Comment définiriez-vous votre rapport à la danse ?

La danse, je l’ai découverte tard mais elle est imprimée dans mon corps et dans mon âme. Lorsque je danse, je recherche « l’effet indirect » évoqué par la grande chorégraphe Martha Graham. Cet effet s’explique quand un danseur ressent tellement intensément ce qu’il fait sur scène que la sensation est transmise au public. Et c’est aujourd’hui ce que j’essaye de faire ressentir aux spectateurs : une sensation physique, corporelle, sensuelle.

 

Si vous deviez décrire une Crazy Girl en trois mots ?

Amoureuse, cœur brisé et indestructible. Personnellement, j’ai eu le cœur brisé toute ma vie mais selon moi, ce n’est ni une faiblesse, ni un défaut. Bien au contraire !

 

Est-ce que devenir Crazy Girl a changé votre vision de la féminité ?

Le Crazy Horse est la Maison où le vocabulaire chorégraphique est travaillé comme dans un laboratoire pour arriver à la pointe de la sensualité, de la féminité et de la séduction. En tant que danseuse de cette maison, je crois qu’on est forcément impactée. Notre vision de la féminité s’enrichit, s’affine et se renforce au fil du temps.

 

Que diriez-vous à la petite fille que vous étiez, qui regardait Rosa Fumetto avec passion ?

Je lui dirais une phrase de mon père : « Quand on est touché par la passion, on est touché par la grâce de Dieu ». La passion est un cadeau de la vie. Tout le monde ne ressent pas ça. Par conséquent je lui dirais de continuer à poursuivre son rêve car c’est une chance d’être aussi passionnée.

 

Quel tableau du show Totally Crazy! vous émerveille le plus ?

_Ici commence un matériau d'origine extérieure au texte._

- Coffea arabica (Arabian coffee): psaB, Photosystem I P700 chlorophyll a apoprotein A2 (A0A334; by sequence model); psaA, Photosystem I P700 chlorophyll a apoprotein A1 (A0A335; by sequence model); psaC, Photosystem I iron-sulfur center (A0A386; by sequence model)
- Crocosphaera subtropica (strain ATCC 51142 / BH68) (Cyanothece sp. (strain ATCC 51142)): psaC, Photosystem I iron-sulfur center (B1WYT0; by sequence model)
- Crucihimalaya wallichii (Rock-cress) (Arabidopsis campestris): psaB, Photosystem I P700 chlorophyll a apoprotein A2 (A4QKT0; by sequence model); psaA, Photosystem I P700 chlorophyll a apoprotein A1 (A4QKT1; by sequence model); psaC, Photosystem I iron-sulfur center (A4QKY5; by sequence model)
- Cucumis sativus (Cucumber): psaC, Photosystem I iron-sulfur center (P42046); psaA, Photosystem I P700 chlorophyll a apoprotein A1 (Q2QD89; by sequence model); psaB, Photosystem I P700 chlorophyll a apoprotein A2 (Q4VZN4; by sequence model)
- Cuscuta exaltata (Tall dodder): psaC, Photosystem I iron-sulfur center (A8W3G7; by sequence model)
- Cuscuta gronovii (Common dodder) (Epithymum gronovii): psaC, Photosystem I iron-sulfur center (A7M942; by sequence model)
- Cuscuta obtusiflora (Peruvian dodder): psaC, Photosystem I iron-sulfur center (A8W3M8; by sequence model)
- Cuscuta reflexa (Southern Asian dodder): psaC, Photosystem I iron-sulfur center (A7M9B0; by sequence model)
- Cuscuta sandwichiana (Hawaiian dodder) (Grammica sandwichiana): psaB, Photosystem I P700 chlorophyll a apoprotein A2 (Q49CB2; by sequence model)
- Cyanidioschyzon merolae (strain NIES-3377 / 10D) (Unicellular red alga): psaB, Photosystem I P700 chlorophyll a apoprotein A2 (Q85FY6; by sequence model); psaA, Photosystem I P700 chlorophyll a apoprotein A1 (Q85FY7; by sequence model); psaC, Photosystem I iron-sulfur center (Q85G47; by sequence model)
- Cyanidium caldarium (Red alga): psaC, Photosystem I iron-sulfur center (O19905; by sequence model); psaA, Photosystem I P700 chlorophyll a apoprotein A1 (Q9TLQ5; by sequence model); psaB, Photosystem I P700 chlorophyll a apoprotein A2 (Q9TLQ6; by sequence model)
- Cyanophora paradoxa: psaC, Photosystem I iron-sulfur center (P31173; by sequence model); psaA, Photosystem I P700 chlorophyll a apoprotein A1 (P48112; by sequence model); psaB, Photosystem I P700 chlorophyll a apoprotein A2 (P48113; by sequence model)
- Cyanothece sp. (strain PCC 7425 / ATCC 29141): psaA, Photosystem I P700 chlorophyll a apoprotein A1 (B8HLB2; by sequence model); psaC, Photosystem I iron-sulfur center (B8HRC2; by sequence model)
- Cycas revoluta (Sago palm): psaA, Photosystem I P700 chlorophyll a apoprotein A1 (Q9MUK0; by sequence model)
- Cycas taitungensis (Prince sago) (Cycas taiwaniana): psaB, Photosystem I P700 chlorophyll a apoprotein A2 (A6H5H1; by sequence model); psaC, Photosystem I iron-sulfur center (A6H5P3; by sequence model)
- Daucus carota (Wild carrot): psaC, Photosystem I iron-sulfur center (Q0G9R1; by sequence model); psaA, Photosystem I P700 chlorophyll a apoprotein A1 (Q0G9W2; by sequence model); psaB, Photosystem I P700 chlorophyll a apoprotein A2 (Q0G9W3; by sequence model)
- Dioscorea elephantipes (Elephant's foot yam) (Testudinaria elephantipes): psaB, Photosystem I P700 chlorophyll a apoprotein A2 (A6MMK6; by sequence model); psaC, Photosystem I iron-sulfur center (A6MMR2; by sequence model)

Lay Laser Lay. Je suis bouleversée par les danseuses qui l’exécutent car c’est un numéro où j’ai la sensation d’entrer dans l’intimité de la danseuse. De plus, je me reconnais dans cette femme qui m’apparaît comme une créature désirée, mais traquée. Je sens qu’elle appartient à ceux qu’on appelle dans le sud de l’Italie les « belli e maledetti » qui veut dire « beaux et maudits ». Ce personnage me touche particulièrement.